L’avidità è la disposizione peccaminosa più radicata nella natura umana – è il peccato di incontinenza per eccellenza – e consiste in una fame insaziabile, secondo la logica della cattiva infinità, che implica l’inquietudine perpetua, perché l’infinito non può essere totalizzato: ecco perché dopo il pasto, la lupa ha più fame di prima.
E’ il desiderio di potere disporre di tutto ciò di cui la vita umana potrebbe avere bisogno, che si focalizza sul denaro, appunto perché il denaro è in potenza tutte le cose, e può rendere acquistabile ogni cosa.
In quanto l’avidità è questo desiderio, genera conflittualità, per accaparrarsi la porzione più grande dei beni disponibili, dato che quanto più è grande tanto più si avvicina all’infinito, e tanto più aumenta il senso di sicurezza di avere il controllo e il dominio sul mondo circostante, e la possibilità di soddisfare i desideri.
La logica dell’avidità è diametralmente opposta a quella dell’altruismo, e della reciprocità, che sono alla base dell’etica, in quanto non punta sulla condivisione, ma sull’accaparramento esclusivo dei beni; non punta sull’aiuto reciproco, ma sulla competizione.
Il denaro incentiva l’avidità, e demoralizza l’etica, con le conseguenze che Dante denuncia e che noi denunciamo.
Ma l’avidità è sì il peccato di incontinenza per eccellenza, ma è anche alla radice di tutti gli altri peccati, che consistono nel mettere la forza e l’intelligenza al servizio dell’avidità.
Poiché infatti la pura avidità considera il prossimo come un concorrente nell’accaparramento della ricchezza, o come qualcuno al quale estorcerla o sottrarla, eccola pronta e mettere in atto tutti mezzi leciti e illeciti per procurarsela.

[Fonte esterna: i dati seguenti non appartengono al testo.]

# 3,5-dinitrocatechol

Organism: Homo sapiens
Source: DSigDB
Evidence: PubChem bioassay activity

Targets (13):
- GLS (glutaminase): Potency 12.5893 uM
- PLA2G7 (phospholipase A2 group VII)
- GSTO1 (glutathione S-transferase omega 1)
- PRMT1 (protein arginine methyltransferase 1)
- DRD1 (dopamine receptor D1)
- MRGPRX1 (MAS related GPR family member X1)
- POLK (DNA polymerase kappa): Potency 3.1623 uM; Potency 15.8489 uM
- PAFAH2 (platelet activating factor acetylhydrolase 2)
- DAGLB (diacylglycerol lipase beta)
- ARSA (arylsulfatase A): Potency 19.0115 uM
- GFER (growth factor, augmenter of liver regeneration)
- CYP2C9 (cytochrome P450 family 2 subfamily C member 9): Potency 0.7943 uM; Potency 10.0 uM
- EHMT2 (euchromatic histone lysine methyltransferase 2): Potency 7.9433 uM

Il mezzo più diabolico è l’imbroglio, non ignoto al mondo animale, ma che nella specie umana ha raggiunto “altezze sublimi”.

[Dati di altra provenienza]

GO term: retinol binding
Species: Caenorhabditis elegans
Database: Gene Ontology annotations
Description: Binding to retinol, vitamin A1, 2,6,6-trimethyl-1-(9'-hydroxy-3',7'-dimethylnona-1',3',5',7'-tetraenyl)cyclohex-1-ene, one of the three components that makes up vitamin A. Retinol is an intermediate in the vision cycle and it also plays a role in growth and differentiation.
Identifier: GO:0019841
Synonyms: vitamin A1 alcohol binding; vitamin A1 binding
Parent terms: is a retinoid binding; is a vitamin binding; is a alcohol binding
Aspect: molecular function
Evidence codes: ISS sequence or structural similarity

Genes annotated directly (1):
- far-2 (Fatty-acid and retinol-binding protein 2): enables, ISS PMID:12592563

L’imbroglio richiede la capacità di simulare, cioè di fingere, di mettere in scena linguisticamente e pragmaticamente un comportamento altruistico, per ottenere la fiducia degli altri, e agire furtivamente in modo predatorio.
A questo riguardo, Dante parla di peccato di frode – che si può manifestare in dieci modi diversi -, che egli valuta come più grave dell’incontinenza e della violenza. Vediamo Perché.
La frode non è esente dall’ignavia della viltà, perché mira a realizzare il sopruso senza essere vista, come se non fosse mai avvenuto.
Mentre il violento si assume la responsabilità del male, il fraudolento usa il linguaggio e il contegno del bene, e ne fa la sua bandiera. La frode perfetta è infatti quella che mai viene scoperta, e colui che riesce in questa impresa empia muore in odore di santità.
La frode è diabolica, perché è male che mira a sfuggire persino allo sguardo di Dio, che manipolando e travisando il linguaggio dà al male l’apparenza del bene.
La frode sfida il potere che ha Dio di creare, creando attraverso il linguaggio un’apparenza che ha la consistenza della realtà, crea un’anti- realtà che sfida e scredita la realtà vera. Infatti, la conseguenza della frode, nelle sue varie forme, se è molto diffusa, è che la gente non si fida più, non ci crede più.
Non a caso, e non a torto, lo scetticismo verso gli enti benefici, e coloro che li patrocinano, è molto diffuso.
Ecco dunque, una prima valutazione che possiamo dare sulla vicenda Lucano.
Rientra nella forma più vile del comportamento predatorio, radicato nell’avidità, e nell’idolatria del denaro che imperversa nel nostro tempo: quello che indossa i panni dell’altruismo, in modo da avere libero accesso alle risorse destinate al bene collettivo, e depredarle dando però a vedere l’opposto. Camuffare l’atto del ghermire facendolo apparire come atto di carità.
Ma perché Lucano era diventato famoso, perché godeva di appoggi e consensi, anche internazionali?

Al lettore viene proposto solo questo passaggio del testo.